The Kerala High Court on Thursday had held that provisions of the Micro, Small and Medium Enterprises Development Act, 2006 would not overthrow those of the Securitisation and Reconstruction of Financial Assets and Enforcement of Security Interest Act, 2002 with regards to recovery of secured assets.
Specifications under the MSMED and SARFAESI Acts
It then stated that in situations when any person is aggrieved by the course for recovery, adopted by the secured creditor under Section 13 of the SARFAESI Act, which provides for ‘Enforcement of Security Interest’, then they could approach the Tribunal constituted under the enactment, against the same, irrespective of whether the aggrieved person is a proprietor of an enterprise registered under the MSMED Act or not.
Justice K. Babu, after noting that Section 17 of SARFAESI Act (‘application against measures to recover secured debts’) is a ‘complete code’ which provides remedies to any person aggrieved by the measures taken by the secured creditor, observed that by virtue of Section 17 of the SARFAESI Act, the Tribunal is bestowed with a wide range of powers to interfere in case of any illegality.
Thus, the Tribunal has the power to consider whether the measures referred to in Section 13 which are resorted to by the secured creditors for the enforcement of the security interests, which should be in accordance with the provisions of the Act and its Rules.
He also noted that the Tribunal has the power to restore management or reservation of the possession of the secured assets of the borrower or any person aggrieved under the same. Thus it has the jurisdiction to examine the claims of the tenancy or leasehold rights upon the leasehold assets.
Background of the Case
In this case (Jayaprakash A. v. Union Bank of India & Ors.), the petitioner who is the proprietor of M/s.Evercool Enterprises, registered under the MSMED Act, had availed a credit facility from the first respondent Bank. When the petitioner defaulted in repaying the loan, the Bank initiated recovery proceedings under the SARFAESI Act, and the petitioner’s loan account was classified as a Non-Performing Asset (NPA).
Subsequently, the Bank issued notice under Section 13 of the SARFAESI Act, possession notice, sale notice. It also filed a plea before the Chief Judicial Magistrate’s Court, which in turn, appointed an Advocate Commissioner to take the physical possession of the mortgaged property. Although the petitioner had applied to the Bank for the constitution of a Committee under the MSMED Act, and for restructuring of the loan, the Bank ended up proceeding under the SARFAESI Act, without paying much heed to the said request.
The petitioner challenged the course adopted by the Bank
The Counsel for the petitioner argued that Section 24 of the MSMED Act provides an overriding effect over other prevailing laws, therefore the provisions concerning the recovery, as provided in the MSMED Act, would prevail over the recoveries under the SARFAESI Act.

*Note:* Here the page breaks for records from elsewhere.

De Novo Triacylglycerol Biosynthesis TG(a-21:0/a-25:0/18:0) (SMP0038365, PW039269)

Organism: Homo sapiens
Category: Metabolic

Reactions
1. NADH + Dihydroxyacetone phosphate + Hydrogen Ion => NAD + Glycerol 3-phosphate; catalyst: Glycerol-3-phosphate dehydrogenase [NAD(+)], cytoplasmic (GPD1)
2. Anteisoheneicosanoyl-CoA + Glycerol 3-phosphate => Coenzyme A + LPA(a-21:0/0:0); catalyst: Glycerol-3-phosphate acyltransferase 1, mitochondrial (GPAM)
3. Anteisopentacosanoyl-CoA + LPA(a-21:0/0:0) => Coenzyme A + PA(a-21:0/a-25:0); catalyst: 1-acyl-sn-glycerol-3-phosphate acyltransferase alpha (AGPAT1)
4. Water + PA(a-21:0/a-25:0) => DG(a-21:0/a-25:0/0:0) + Phosphate; catalyst: Phosphatidate phosphatase LPIN1 (LPIN1)
5. Stearoyl-CoA + DG(a-21:0/a-25:0/0:0) => TG(a-21:0/a-25:0/18:0) + Coenzyme A; catalyst: Diacylglycerol O-acyltransferase 1 (DGAT1)

Linked pathways
Glycolysis via Dihydroxyacetone phosphate

Proteins
Glycerol-3-phosphate acyltransferase 1, mitochondrial (GPAM, Q9HCL2); Glycerol-3-phosphate dehydrogenase [NAD(+)], cytoplasmic (GPD1, P21695); 1-acyl-sn-glycerol-3-phosphate acyltransferase alpha (AGPAT1, Q99943); Diacylglycerol O-acyltransferase 1 (DGAT1, O75907); Phosphatidate phosphatase LPIN1 (LPIN1, Q14693)

Metabolites
Anteisoheneicosanoyl-CoA; Anteisopentacosanoyl-CoA; Coenzyme A; DG(a-21:0/a-25:0/0:0); Dihydroxyacetone phosphate; Glycerol 3-phosphate; Hydrogen Ion; LPA(a-21:0/0:0); NAD; NADH; PA(a-21:0/a-25:0); Phosphate; Stearoyl-CoA; TG(a-21:0/a-25:0/18:0); Water

Summary
A triglyceride (TG, triacylglycerol, TAG, or triacylglyceride) is an ester derived from glycerol and three fatty acids. Triglycerides are the main constituents of body fat in humans and other animals, as well as vegetable fat. They are also present in the blood to enable the bidirectional transference of adipose fat and blood glucose from the liver, and are a major component of human skin oils. (Wikipedia) De novo biosynthesis of triglycerides is also known as the phosphatidic acid pathway, and it is mainly associated with the liver and adipose tissue. All membrane-localized enzymes are coloured dark green in the image. First, dihydroxyacetone phosphate (or glycerone phosphate) from glycolysis is used by the cytosolic enzyme glycerol-3-phosphate dehydrogenase [NAD(+)] to synthesize sn-glycerol 3-phosphate. Second, the mitochondrial outer membrane enzyme glycerol-3-phosphate acyltransferase esterifies an acyl-group to the sn-1 position of sn-glycerol 3-phosphate to form 1-acyl-sn-glycerol 3-phosphate (lysophosphatidic acid or LPA). The next three steps are localized to the endoplasmic reticulum membrane. The enzyme 1-acyl-sn-glycerol-3-phosphate acyltransferase converts LPA into phosphatidic acid (1,2-diacyl-sn-glycerol 3-phosphate) by esterifying an acyl-group to the sn-2 position of the glycerol backbone. Next, magnesium-dependent phosphatidate phosphatase catalyzes the conversion of phosphatidic acid into diacylglycerol. Last, the enzyme diacylglycerol O-acyltransferase synthesizes triacylglycerol from diacylglycerol and a fatty acyl-CoA.

References
PMID 18238778, PMID 21873652, PMID 16214399, PMID 8944226, PMID 24549054, PMID 7772607, PMID 14702039, PMID 17974005
Pathway: Vitamin B6 metabolism - Helicobacter pylori UM298
KEGG pathway hem00750
Organism: Helicobacter pylori UM298 (Prokaryotes > Bacteria > Campylobacterota > Helicobacter)
Class: Metabolism > Metabolism of cofactors and vitamins

## Reactions
- O-Phospho-4-hydroxy-L-threonine => 2-Amino-3-oxo-4-phosphonooxybutyrate. O-Phospho-4-hydroxy-L-threonine + NAD+ <=> 2-Amino-3-oxo-4-phosphonooxybutyrate + NADH + H+ (R05681, EC 1.1.1.262). Catalysed by 4-hydroxythreonine-4-phosphate dehydrogenase: pdxA (K748_04315).
- 2-Amino-3-oxo-4-phosphonooxybutyrate => 3-Amino-2-oxopropyl phosphate. 2-Amino-3-oxo-4-phosphonooxybutyrate <=> 3-Amino-2-oxopropyl phosphate + CO2 (R07406, EC 1.1.1.262). Catalysed by 4-hydroxythreonine-4-phosphate dehydrogenase: pdxA.
- 3-Amino-2-oxopropyl phosphate => Pyridoxine phosphate. 3-Amino-2-oxopropyl phosphate + 1-Deoxy-D-xylulose 5-phosphate <=> Pyridoxine phosphate + Orthophosphate + 2 H2O (R05838, EC 2.6.99.2). Catalysed by pyridoxine 5-phosphate synthase: K748_04320.
- O-Phospho-4-hydroxy-L-threonine => 4-Hydroxy-L-threonine. O-Phospho-4-hydroxy-L-threonine + H2O <=> 4-Hydroxy-L-threonine + Orthophosphate (R05086, EC 4.2.3.1). Catalysed by threonine synthase: K748_03545.
[Heme biosynthesis, plants and bacteria, glutamate => heme (module M00121, partly present)]
(1) L-Glutamate <=> L-Glutamyl-tRNA(Glu). Reaction R05578. No gene of this genome is placed on this step.
(2) L-Glutamyl-tRNA(Glu) <=> (S)-4-Amino-5-oxopentanoate. Reaction R04109 (hemA), as in step 1 of module M00846.
(3) (S)-4-Amino-5-oxopentanoate <=> 5-Aminolevulinate. Reaction R02272 (gsaB, hemL), as in step 2 of module M00846.
(4) 5-Aminolevulinate <=> Porphobilinogen. Reaction R00036 (hemB), as in step 3 of module M00846.
(5) Porphobilinogen <=> Hydroxymethylbilane. Reaction R00084 (hemC), as in step 4 of module M00846.
(6) Hydroxymethylbilane <=> Uroporphyrinogen III. Reaction R03165 (yjjA, hemD, cobA), as in step 5 of module M00846.
(7) Uroporphyrinogen III <=> Coproporphyrinogen III. Uroporphyrinogen III <=> Coproporphyrinogen III + 4 CO2 (R03197, EC 4.1.1.37). Catalysed by uroporphyrinogen decarboxylase: hemE (QI003_05515).
(8) Coproporphyrinogen III <=> Protoporphyrinogen IX. Coproporphyrinogen III + 2 S-Adenosyl-L-methionine <=> Protoporphyrinogen IX + 2 CO2 + 2 L-Methionine + 2 5'-Deoxyadenosine (R06895, EC 1.3.98.3). Catalysed by oxygen-independent coproporphyrinogen III oxidase: hemZ (QI003_05355), hemW (QI003_16140).
(9) Protoporphyrinogen IX <=> Protoporphyrin. Protoporphyrinogen IX + 3 Oxygen <=> Protoporphyrin + 3 Hydrogen peroxide (R03222, EC 1.3.3.4). Catalysed by protoporphyrinogen/coproporphyrinogen III oxidase: hemY (QI003_05525).
(10) Protoporphyrin <=> Heme. Protoporphyrin + Fe2+ <=> Heme + 2 H+ (R00310, EC 4.98.1.1). Catalysed by protoporphyrin/coproporphyrin ferrochelatase: hemH (QI003_05520).

[Lysine biosynthesis, DAP aminotransferase pathway, aspartate => lysine (module M00527, partly present)]
(1) L-Aspartate <=> 4-Phospho-L-aspartate. Reaction R00480 (thrD, dapG, lysCA), as in step 1 of module M00018.
(2) 4-Phospho-L-aspartate <=> L-Aspartate 4-semialdehyde. Reaction R02291 (asd), as in step 2 of module M00018.
(3) L-Aspartate 4-semialdehyde <=> (2S,4S)-4-Hydroxy-2,3,4,5-tetrahydrodipicolinate. L-Aspartate 4-semialdehyde + Pyruvate <=> (2S,4S)-4-Hydroxy-2,3,4,5-tetrahydrodipicolinate + H2O (R10147, EC 4.3.3.7). Catalysed by 4-hydroxy-tetrahydrodipicolinate synthase: QI003_02785, dapA (QI003_08990), dapA (QI003_12415).
Pathway: Starch and sucrose metabolism - Yersinia pseudotuberculosis MD67
KEGG pathway ypu00500
Organism: Yersinia pseudotuberculosis MD67 (Prokaryotes > Bacteria > Enterobacteria > Yersinia)
Class: Metabolism > Carbohydrate metabolism

Glycogen biosynthesis, glucose-1P => glycogen/starch (module M00854, complete in this genome)
1. D-Glucose 1-phosphate => UDP-glucose. UTP + D-Glucose 1-phosphate <=> Diphosphate + UDP-glucose (R00289, EC 2.7.7.9). Catalysed by UTP--glucose-1-phosphate uridylyltransferase: galU (BZ21_889), galU (BZ21_890).
2. UDP-glucose => Amylose. Reaction R00292. No gene of this genome is placed on this step.
3. From the substrate of step 1: D-Glucose 1-phosphate => ADP-glucose. ATP + D-Glucose 1-phosphate <=> Diphosphate + ADP-glucose (R00948, EC 2.7.7.27). Catalysed by glucose-1-phosphate adenylyltransferase: glgC (BZ21_3119).
4. ADP-glucose => Amylose. ADP-glucose + Amylose <=> ADP + Amylose (R02421, EC 2.4.1.21). Catalysed by starch synthase: glgA (BZ21_3118).
5. Amylose <=> Starch (R02110, EC 2.4.1.18). Catalysed by 1,4-alpha-glucan branching enzyme: glgB (BZ21_3121).

Glycogen degradation, glycogen => glucose-6P (module M00855, complete in this genome)
1. Starch => D-Glucose 1-phosphate. Starch + Orthophosphate <=> Amylose + D-Glucose 1-phosphate (R02111, EC 2.4.1.1). Catalysed by glycogen phosphorylase: glgP (BZ21_3109), glgP (BZ21_3117); 4-alpha-glucanotransferase: malQ (BZ21_3108); glycogen debranching enzyme: glgX (BZ21_3120).
2. D-Glucose 1-phosphate <=> D-Glucose 6-phosphate (R08639, EC 5.4.2.2). Catalysed by phosphoglucomutase: pgm (BZ21_2228).

Further reactions
- D-Glucose 1-phosphate => CDP-glucose. CTP + D-Glucose 1-phosphate <=> Diphosphate + CDP-glucose (R00956, EC 2.7.7.33). Catalysed by glucose-1-phosphate cytidylyltransferase: rfbF (BZ21_242).
- D-Glucose => D-Glucose 6-phosphate. ATP + D-Glucose <=> ADP + D-Glucose 6-phosphate (R00299, EC 2.7.1.2). Catalysed by glucokinase: glk (BZ21_1998).
- D-Glucose 6-phosphate <=> D-Fructose 6-phosphate (R00771, EC 5.3.1.9). Catalysed by glucose-6-phosphate isomerase: pgi (BZ21_2971).
- alpha,alpha'-Trehalose 6-phosphate => D-Glucose + D-Glucose 6-phosphate. H2O + alpha,alpha'-Trehalose 6-phosphate <=> D-Glucose + D-Glucose 6-phosphate (R00837, EC 3.2.1.93). Catalysed by trehalose-6-phosphate hydrolase: treC (BZ21_2863).
- alpha,alpha-Trehalose => alpha,alpha'-Trehalose 6-phosphate. alpha,alpha-Trehalose + Protein N(pi)-phospho-L-histidine <=> alpha,alpha'-Trehalose 6-phosphate + Protein histidine (R02780, EC 2.7.1.201). Catalysed by sugar PTS system EIIA component: crr (BZ21_2022); trehalose PTS system EIIBC or EIIBCA component: treP (BZ21_2862).
- Cellobiose => D-Glucose. Cellobiose + H2O <=> 2 D-Glucose (R00306, EC 3.2.1.21). Catalysed by beta-glucosidase: BZ21_2759, bglB (BZ21_302).
- Cellobiose => 6-Phospho-beta-D-glucosyl-(1,4)-D-glucose. Protein N(pi)-phospho-L-histidine + Cellobiose <=> Protein histidine + 6-Phospho-beta-D-glucosyl-(1,4)-D-glucose (R11172, EC 2.7.1.205). Catalysed by cellobiose PTS system EIIA component: chbA (BZ21_2234); cellobiose PTS system EIIB component: chbB (BZ21_2236); cellobiose PTS system EIIC component: celB (BZ21_2235).
- 6-Phospho-beta-D-glucosyl-(1,4)-D-glucose => D-Glucose 6-phosphate + D-Glucose. 6-Phospho-beta-D-glucosyl-(1,4)-D-glucose + H2O <=> D-Glucose + D-Glucose 6-phosphate (R00839, EC 3.2.1.86). Catalysed by 6-phospho-beta-glucosidase: BZ21_3068; 6-phospho-beta-glucosidase: BZ21_562.
- Cellodextrin => Cellobiose + D-Glucose. Cellodextrin + (n-2) H2O <=> (n-2) D-Glucose + Cellobiose (R02887, EC 3.2.1.21). Catalysed by beta-glucosidase: BZ21_2759, bglB.
- Starch <=> Dextrin + Maltose (R02112, EC 3.2.1.1). Catalysed by alpha-amylase: BZ21_3266.
- Maltose => D-Glucose. Maltose + H2O <=> 2 D-Glucose (R00028, EC 3.2.1.20). Catalysed by alpha-glucosidase: BZ21_166, BZ21_2410.
- Maltose => Maltose 6'-phosphate. Protein N(pi)-phospho-L-histidine + Maltose <=> Protein histidine + Maltose 6'-phosphate (R04111, EC 2.7.1.208). Catalysed by sugar PTS system EIIA component: crr.
- Maltose => D-Glucose + Amylose. Amylose + n D-Glucose <=> n Maltose (R05196, EC 2.4.1.25). Catalysed by 4-alpha-glucanotransferase: malQ.
- Maltodextrin => Maltose. Maltodextrin + H2O <=> Maltose (R11262, EC 3.2.1.1). Catalysed by alpha-amylase: BZ21_3266.
- Sucrose => D-Glucose + D-Fructose. Sucrose + H2O <=> D-Fructose + D-Glucose (R00801, EC 3.2.1.20). Catalysed by alpha-glucosidase: BZ21_166, BZ21_2410.
- D-Fructose => D-Fructose 6-phosphate. ATP + D-Fructose <=> ADP + D-Fructose 6-phosphate (R00760, EC 2.7.1.4). Catalysed by fructokinase: BZ21_158.
- beta-D-Glucoside => D-Glucose. beta-D-Glucoside + H2O <=> D-Glucose + ROH (R03527, EC 3.2.1.21). Catalysed by beta-glucosidase: BZ21_2759, bglB.

Modules complete in this genome
- Glycogen degradation, glycogen => glucose-6P (M00855)
- Glycogen biosynthesis, glucose-1P => glycogen/starch (M00854)
Butanoate metabolism in an organism or community that the file does not name
Subsystem of bin.6.strict (franciscozorrilla/metaGEM), a genome-scale metabolic model of an organism or community that the file does not name. It holds 3 reactions and 1 gene.
The model file names no subsystems; reactions are grouped by the subsystem or pathway that their identifiers have in BiGG, VMH, KEGG or MetaCyc.

- ATP + Butyrate (n-C4:0) => ADP + Butanoyl phosphate in the cytosol. Butyrate kinase (EC 2.7.2.7), encoded by NODE_59_length_12145_cov_3_870720.
- Butanoyl-CoA + Phosphate <=> CoA + Butanoyl phosphate in the cytosol. Phosphate butyryltransferase (EC 2.3.1.19), no gene assigned.
- CO2 + H2O <=> H+ + Bicarbonate in the cytosol. HCO3 equilibration reaction (EC 4.2.1.1), encoded by spontaneous.
Ascorbate and aldarate metabolism
1. rxn07486, EC 2.7.1.69
   L-Ascorbate + Protein N-pros-phosphohistidine <-> L-Ascorbate 6-phosphate + Protein histidine  (cytosol)
   Genes: gva:HMPREF0424_1267 or gva:HMPREF0424_0633 or gva:HMPREF0424_1264 or gva:HMPREF0424_1266

Nitrogen metabolism
1. reduced ferredoxin:dinitrogen oxidoreductase (ATP-hydrolysing), EC 1.18.6.1
   N2 + 8 Reducedferredoxin + 16 H2O + 16 ATP <-> 8 Oxidizedferredoxin + H2 + 16 ADP + 16 Phosphate + 2 NH3 + 6 H+  (cytosol)
   Genes: mdv:C5Q96_04625
2. ATP:carbamate phosphotransferase, EC 2.7.2.2
   Carbamate + ATP <-> ADP + Carbamoylphosphate  (cytosol)
   Genes: haxi:HAALTHF_04080n or gva:HMPREF0424_0917 or gva:HMPREF0424_0918

Chloroalkane and chloroalkene degradation
1. Reduced Ferredoxin:Acetylene Oxidoreductase (Atp-Hydrolysing), EC 1.18.6.1
   Ethyne + H2O + ATP + H+ + Reducedferredoxin <-> Ethylene + ADP + Phosphate + Oxidizedferredoxin  (cytosol)
   Genes: mdv:C5Q96_04625
2. cis-3-Chloro-2-propene-1-ol:NAD+ oxidoreductase, EC 1.1.1.1
   cis-3-Chloro-2-propene-1-ol + NAD <-> cis-3-Chloroallyl aldehyde + NADH + H+  (cytosol)
   Genes: gva:HMPREF0424_0254

Sulfur metabolism
1. alkanesulfonate, reduced-FMN:oxygen oxidoreductase, EC 1.14.14.5
   Alkanesulfonate + O2 + FMNH2 <-> FMN + Sulfite + RCHO + H2O  (cytosol)
   Genes: pam:PANA_1376

Biotin metabolism
1. Biotin:CoA ligase (AMP-forming), EC 6.2.1.11, 6.3.4.10, 6.3.4.11
   BIOT + ATP -> Biotinyl-5-AMP + PPi  (cytosol)
   Genes: wci:WS105_0555 or gva:HMPREF0424_1201
2. Biotinyl-5'-AMP:apo-[carboxylase] ligase (AMP-forming), EC 6.3.4.10, 6.3.4.11, 6.3.4.15
   Apo-[carboxylase] + Biotinyl-5-AMP <-> Holo-[carboxylase] + AMP + 2 H+  (cytosol)
   Genes: wci:WS105_0555 or gva:HMPREF0424_1201

molybdenum cofactor biosynthesis
1. ATP:molybdopterin adenylyltransferase, EC 2.7.7.75
   Molybdopterin + ATP <-> 5'-O-{[({[(5aR,8R,9aR)-2-amino-4-oxo-6-sulfanyl-7-sulfido-3,5,5a,8,9a,10-hexahydro-4H-pyrano[3,2-g]pteridin-8-yl]methoxy}phosphinato)oxy]phosphinato}adenosine + PPi  (cytosol)
   Genes: bbay:A4V04_07180
2. Adenylyl-Molybdopterin:Molybdate Molybdate Transferase (Amp-Forming), EC 2.10.1.1
   Molybdate + 5'-O-{[({[(5aR,8R,9aR)-2-amino-4-oxo-6-sulfanyl-7-sulfido-3,5,5a,8,9a,10-hexahydro-4H-pyrano[3,2-g]pteridin-8-yl]methoxy}phosphinato)oxy]phosphinato}adenosine + H+ <-> Mo-molybdopterin + H2O + AMP  (cytosol)
   Genes: iva:Isova_2221 or aai:AARI_04680

Butirosin and neomycin biosynthesis
1. FMN reductase, EC 1.5.1.-, 1.5.1.29, 1.5.1.38
   NADPH + FMN + H+ <-> NADP + FMNH2  (cytosol)
   Genes: gvg:HMPREF0421_20229

Butanoate metabolism
1. 4-Hydroxybutanoate:NAD+ oxidoreductase, EC 1.1.1.61, 1.2.1.16
   4-Oxobutanoate + NADH + H+ <-> 4-Hydroxybutanoate + NAD  (cytosol)
   Genes: gva:HMPREF0424_0561
2. butanal dehydrogenase, EC 1.2.1.10, 1.2.1.57, 1.2.1.87
   Butanal + NAD + CoA <-> NADH + H+ + Butyryl-CoA  (cytosol)
   Genes: gva:HMPREF0424_0254

D-Alanine metabolism
1. ALAR, EC 5.1.1.1
   L-Alanine <-> D-Alanine  (cytosol)
   Genes: gva:HMPREF0424_1052 or rrs:RoseRS_2559 or coa:DR71_1499
2. ALAALAr, EC 6.3.2.4
   ATP + 2 D-Alanine -> ADP + Phosphate + H+ + Ala-Ala  (cytosol)
   Genes: gva:HMPREF0424_1233

superpathway of seleno-compound metabolism
1. O3-Acetyl-L-serine acetate-lyase (adding hydrogen sulfide), EC 2.5.1.47
   Selenide + O-Acetyl-L-serine <-> Selenocysteine + Acetate  (cytosol)
   Genes: pfla:Pflav_073950 or gva:HMPREF0424_0549

Ubiquinone and other terpenoid-quinone biosynthesis
1. Tyrosine Transaminase, EC 2.6.1.1, 2.6.1.5, 2.6.1.57
   L-Tyrosine + 2-Oxoglutarate <-> L-Glutamate + p-hydroxyphenylpyruvate  (cytosol)
   Genes: gva:HMPREF0424_1220 or gva:HMPREF0424_0235
2. rxn04673, EC 2.5.1.-
   1-4-Dihydroxy-2-naphthoate + Phytyl diphosphate -> Demethylphylloquinone + CO2 + PPi + 2 H+  (cytosol)
   Genes: gva:HMPREF0424_0615

Styrene degradation
1. Acrylamidase, EC 3.5.1.4
   Acrylamide + H2O -> Acrylate + NH3  (cytosol)
   Genes: lagg:B0E33_10030

Tryptophan metabolism
1. Indole Acetamide Hydrolase, EC 3.5.1.4
   Indole-3-acetamide + H2O -> Indoleacetate + NH3  (cytosol)
   Genes: lagg:B0E33_10030

Histidine metabolism
1. 5-Amino-2-oxopentanoate:2-oxoglutarate aminotransferase, EC 2.6.1.9
   imidazole acetol-phosphate + L-Glutamate <-> L-histidinol-phosphate + 2-Oxoglutarate  (cytosol)
   Genes: gva:HMPREF0424_0235

Phenylpropanoid biosynthesis
1. Beta-D-Glucosyl-2-Coumarinate Glucohydrolase, EC 3.2.1.21
   beta-D-Glucosyl-2-coumarinate + H2O <-> 2-Coumarinate + beta-D-Glucose  (cytosol)
   Genes: noa:BKM31_32915 or now:GBF35_11770

cyanate degradation
1. Carbonic acid hydro-lyase, EC 4.2.1.1
   H+ + H2CO3 <-> H2O + CO2  (cytosol)
   Genes: gva:HMPREF0424_0017

N-Glycan biosynthesis
1. GDPmannose:dolichyl-phosphate O-beta-D-mannosyltransferase, EC 2.4.1.83
   GDP-mannose + Dolichyl phosphate + H+ <-> Dolichyl phosphate D-mannose + GDP  (cytosol)
   Genes: nsr:NS506_07821 or nph:NP_4658A

ribose phosphorylation
1. D-Ribose Pyranase, EC 5.-.-.-, 5.4.99.-, 5.4.99.62
   Ribose <-> beta-D-Ribofuranose  (cytosol)
   Genes: gva:HMPREF0424_1335

Glycosphingolipid biosynthesis - ganglio series
1. N-Acetyl-D-galactosaminyl-(N-acetylneuraminyl)-D-galactosyl-D- glucosylceramide N-acetylhexosaminohydrolase, EC 3.2.1.52
   GM2 + H2O <-> N-Acetyl-beta-D-galactosamine + GM3  (cytosol)
   Genes: vig:BKP57_05100

Glyoxylate and dicarboxylate metabolism
1. Phosphoglycolate Phosphatase, Glyoxysomal, EC 3.1.3.18
   2-Phosphoglycolate + H2O -> Glycolate + Phosphate  (cytosol)
   Genes: cgy:CGLY_10085 or gva:HMPREF0424_0795
2. Formyltetrahydrofolate Hydrolase, EC 3.5.1.10
   H2O + 10-Formyltetrahydrofolate <-> Formate + H+ + Tetrahydrofolate  (cytosol)
   Genes: sali:L593_08190

Chlorocyclohexane and chlorobenzene degradation
1. Chloroacetic acid halidohydrolase, EC 3.8.1.2, 3.8.1.3
   Chloroacetic acid + H2O <-> Cl- + H+ + Glycolate  (cytosol)
   Genes: gva:HMPREF0424_0848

Therefore, the petitioner claimed that banks and other financial institutions could not classify an account as NPA without resorting to the provisions of the MSMED Act.
The respondents’ counsel countered that the provisions of the MSMED Act only provides for a specific mechanism for adjudication of the dispute which involves the enforcement of certain other contractual and business terms on the parties, but it does not provide any priority for payments under the MSMED Act over the dues of secured creditors. They emphasised that the legislature had expressly provided for a legal framework exclusively on priority of payment of dues under the SARFAESI Act.
The Court’s Verdict
The High Court favoured the respondents’ argument and held that the framework in the notification referred to by the petitioner and the other provisions of the MSMED Act would not prevail over the statutory provisions of the SARFAESI Act, prescribed specifically for secured assets.
With regards to the perpetual mandatory and prohibitory injunction upon banks and other financial agencies from taking any action for the recovery from the petitioner under the SARFAESI Act, the Court was of the opinion that the same would have to be considered on the touchstone of the purpose of the SARFAESI Act.
The court relied upon a plethora of precedents including Radha Krishan Industries v. State of Himachal Pradesh & Ors (2021) and Varimadugu Obi Reddy v. B Sreenivasulu (2023), and ascertained that the statute was a complete code in itself, and that the Tribunal constituted under the Act was bestowed with a wide range of powers to interfere with any kind of illegality.